Updating packages for 2.1.0
===========================

Package maintainers should be aware of the following changes scheduled
to appear in 2.1.0 sometime in April 2005.


1) It is possible to run R in UTF-8 and other non-European locales.
   This necessitates some changes to packages that use other than
   ASCII character strings, even for personal names.  The principal
   difference is that in UTF-8 more that one byte may be needed to
   represent a character, and indeed all non-ASCII characters need at
   least two.  On the other hand, ASCII characters can only occur as
   themselves and never as part of multi-byte sequences: the latter is
   not the case in some Asian locales.

   - .Rd pages with non-ASCII strings (often personal names) should
     declare the encoding via \encoding.

  -  Other text documentation, especially the DESCRIPTION file, should
     use ASCII only if possible, and failing that Latin-1 (and not,
     say, UTF-8).

  -  R code should be ASCII.  Do not use non-ASCII characters in
     object names, for example, for if someone runs your package
     in the C locale it will fail.

  -  Names in data objects (e.g. in .rda files) are problematic.  It
     is likely that by release time these will be treated as in
     Latin-1.

  -  C code that does character-by-character access can request an
     particular encoding via the ENCODING= argument to .C.  However,
     this is not guaranteed to honoured but is likely to be so in
     multi-byte character encodings such as UTF-8.

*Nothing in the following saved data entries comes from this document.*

# Biosynthesis of unsaturated fatty acids - Prescottella equi
KEGG pathway req01040
Organism: Prescottella equi (Prokaryotes > Bacteria > Actinomycetota > Prescottella)
Class: Metabolism > Lipid metabolism

Reactions
  (6Z,9Z,12Z,15Z,18Z,21Z)-Tetracosahexaenoyl-CoA => (2E,6Z,9Z,12Z,15Z,18Z,21Z)-Tetracosaheptaenoyl-CoA. (6Z,9Z,12Z,15Z,18Z,21Z)-Tetracosahexaenoyl-CoA + Oxygen <=> (2E,6Z,9Z,12Z,15Z,18Z,21Z)-Tetracosaheptaenoyl-CoA + Hydrogen peroxide (R07934, EC 1.3.3.6). Catalysed by acyl-CoA oxidase: REQ_37470.
  (6Z,9Z,12Z,15Z,18Z)-Tetracosapentaenoyl-CoA => (2E,6Z,9Z,12Z,15Z,18Z)-Tetracosahexaenoyl-CoA. (6Z,9Z,12Z,15Z,18Z)-Tetracosapentaenoyl-CoA + Oxygen <=> (2E,6Z,9Z,12Z,15Z,18Z)-Tetracosahexaenoyl-CoA + Hydrogen peroxide (R07950, EC 1.3.3.6). Catalysed by acyl-CoA oxidase: REQ_37470.
  Palmitoyl-CoA => Hexadecanoic acid. Palmitoyl-CoA + H2O <=> CoA + Hexadecanoic acid (R01274, EC 3.1.2.2, 3.1.2.20, 3.1.2.-). Catalysed by acyl-CoA thioesterase I: REQ_34720; acyl-CoA thioesterase II: REQ_20820, REQ_25310.
  Octadecanoyl-[acyl-carrier protein] => Oleoyl-[acyl-carrier protein]. Octadecanoyl-[acyl-carrier protein] + 2 Reduced ferredoxin + Oxygen + 2 H+ <=> Oleoyl-[acyl-carrier protein] + 2 Oxidized ferredoxin + 2 H2O (R03370, EC 1.14.19.2). Catalysed by acyl-[acyl-carrier protein] desaturase: REQ_08730.
  Links Stearoyl-CoA and Oleoyl-CoA. Stearoyl-CoA + NADPH + H+ + Oxygen <=> Oleoyl-CoA + NADP+ + 2 H2O (R12048, EC 1.14.19.-). Catalysed by NADPH-dependent stearoyl-CoA 9-desaturase: REQ_03640, REQ_30530, REQ_33240, REQ_33250; stearoyl-CoA 9-desaturase NADPH oxidoreductase: REQ_30540, REQ_33260.
# Protein homeostasis > ubiquitin-proteasome system > membrane-associated protein degradation > inner nuclear membrane-associated protein degradation (INMAD) > substrate-to-CDC48 bridging factor (PUX3/4/5)

Organism: Cucumis sativus L.
Source: MapMan bin assignment (PLAZA 5.0)

Genes assigned to this bin (1):
- CsaV3_1G046080

Identifier: 19.2.4.5.1
Parent terms: is a Protein homeostasis > ubiquitin-proteasome system > membrane-associated protein degradation > inner nuclear membrane-associated protein degradation (INMAD)
A KEGG organism pathway
Organism: Erythrobacter litoralis DSM 8509 (Prokaryotes > Bacteria > Alphaproteobacteria > Erythrobacter)

Interactions and regulation (reference wiring, genes placed by orthology)
  Key: -> activation, -| inhibition, => induced expression, =| repressed expression, --- binding, -+- dissociation, ..> indirect effect, -/- lost interaction, ... state change.
  Ga0102493_1176 [iscS]/Ga0102493_1177 [iscS] -> Ga0102493_11171 [TST]
  Ga0102493_113076 [moaD] --- Ga0102493_111456 [moeB]
  Ga0102493_113076 [moaD] -> Ga0102493_113075 [MOCS2B]
  Ga0102493_1176 [iscS]/Ga0102493_1177 [iscS] -> Ga0102493_111456 [moeB]

Genes
  Ga0102493_1176: cysteine desulfurase [K04487; EC 2.8.1.7]
  Ga0102493_1177: cysteine desulfurase [K04487; EC 2.8.1.7]
  Ga0102493_11171: thiosulfate/3-mercaptopyruvate sulfurtransferase [K01011; EC 2.8.1.1, 2.8.1.2]
  Ga0102493_111031: tRNA-specific 2-thiouridylase [K00566; EC 2.8.1.13]
  Ga0102493_113075: molybdopterin synthase catalytic subunit [K03635; EC 2.8.1.12]
  Ga0102493_113077: cyclic pyranopterin phosphate synthase [K03639; EC 4.1.99.22]
  Ga0102493_113076: molybdopterin synthase sulfur carrier subunit [K03636]
  Ga0102493_111456: adenylyltransferase and sulfurtransferase [K21029; EC 2.7.7.80]
  Ga0102493_112447: cyclic pyranopterin phosphate synthase [K03637; EC 4.6.1.17]
  Ga0102493_112363: molybdenum cofactor biosynthesis protein B [K03638; EC 2.7.7.75]

The pathway described above: Sulfur relay system - Erythrobacter litoralis DSM 8509
KEGG pathway elq04122
Class: Genetic Information Processing > Folding, sorting and degradation
Organism: Oryza alta
Source: MapMan bin assignment (PLAZA 5.0)

Component cpTatC (2):
GWHGAZTO002878 GWHGAZTO055230

Component Tha4 (2):
GWHGAZTO025630, GWHGAZTO075572

Component HCF106 (2):
GWHGAZTO085443, GWHGAZTO036548

MapMan bin: Protein translocation > chloroplast > thylakoid membrane Tat translocation system
Identifier: 23.1.6
Parent terms: is a Protein translocation > chloroplast
Child terms with annotated genes: Protein translocation > chloroplast > thylakoid membrane Tat translocation system > component cpTatC (2); Protein translocation > chloroplast > thylakoid membrane Tat translocation system > component Tha4 (2); Protein translocation > chloroplast > thylakoid membrane Tat translocation system > component HCF106 (2)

2) There is now support for the translation of	C and R warning/error
   messages.  See the new section in `Writing R Extensions' on
   guidelines for writing such messages to make them translatable.

   Error/warning messages in C code need to be marked for translation
   as described in `Writing R Extensions'.  Unless your package has a
   namespace, R stop/warning() messages need a 'domain' argument
   added, and in any package unnecessary uses of paste() need to be
   removed or explicit calls to gettext() added.




Graphics Devices
================

This section applies to graphics devices in packages.  The standard
package 'grDevices' and the X11 device in src/modules/X11 provide
reference examples.

a) There is a new graphics engine API version for tracking changes
   to the graphics API in <R_ext/GraphicsEngine.h> and 
   <R_ext/GraphicsDevice.h>.

   As a minimum, a call to R_GE_checkVersionOrDie(R_GE_version) 
   should be added to device start-up code, which means that an 
   error will be generated if the package is run on an R 
   installation with a different graphics API version.

   More sophisticated handling of version mismatches is possible
   by calling R_GE_getVersion() to obtain the graphics API 
   version for the R session.

b) Ensure that the NewDevDesc structure is allocated with calloc(), or
   otherwise zeroed so that unused elements are null pointers.

c) R can be run in multi-byte locales such as Linux UTF-8 locales and
   Japanese versions of Windows.  In such locales

   - the text string passed to the device's strWidth and text functions
     may be a multibyte string and will need to be interpreted correctly
     (except for the symbol face 5, in Adobe Symbol encoding as now).

   - the character number passed to the metricinfo function may be a
     number greater than 255 giving the Unicode code point of the
     character/glyph required.

Support for these extensions can be conditionalized at compile time by
SUPPORT_MBCS (defined in Rconfig.h) and at run time by the Rboolean
extern mbcslocale.  If it is necessary to handle UTF-8 locales
separately, use the Rboolean extern utf8locale.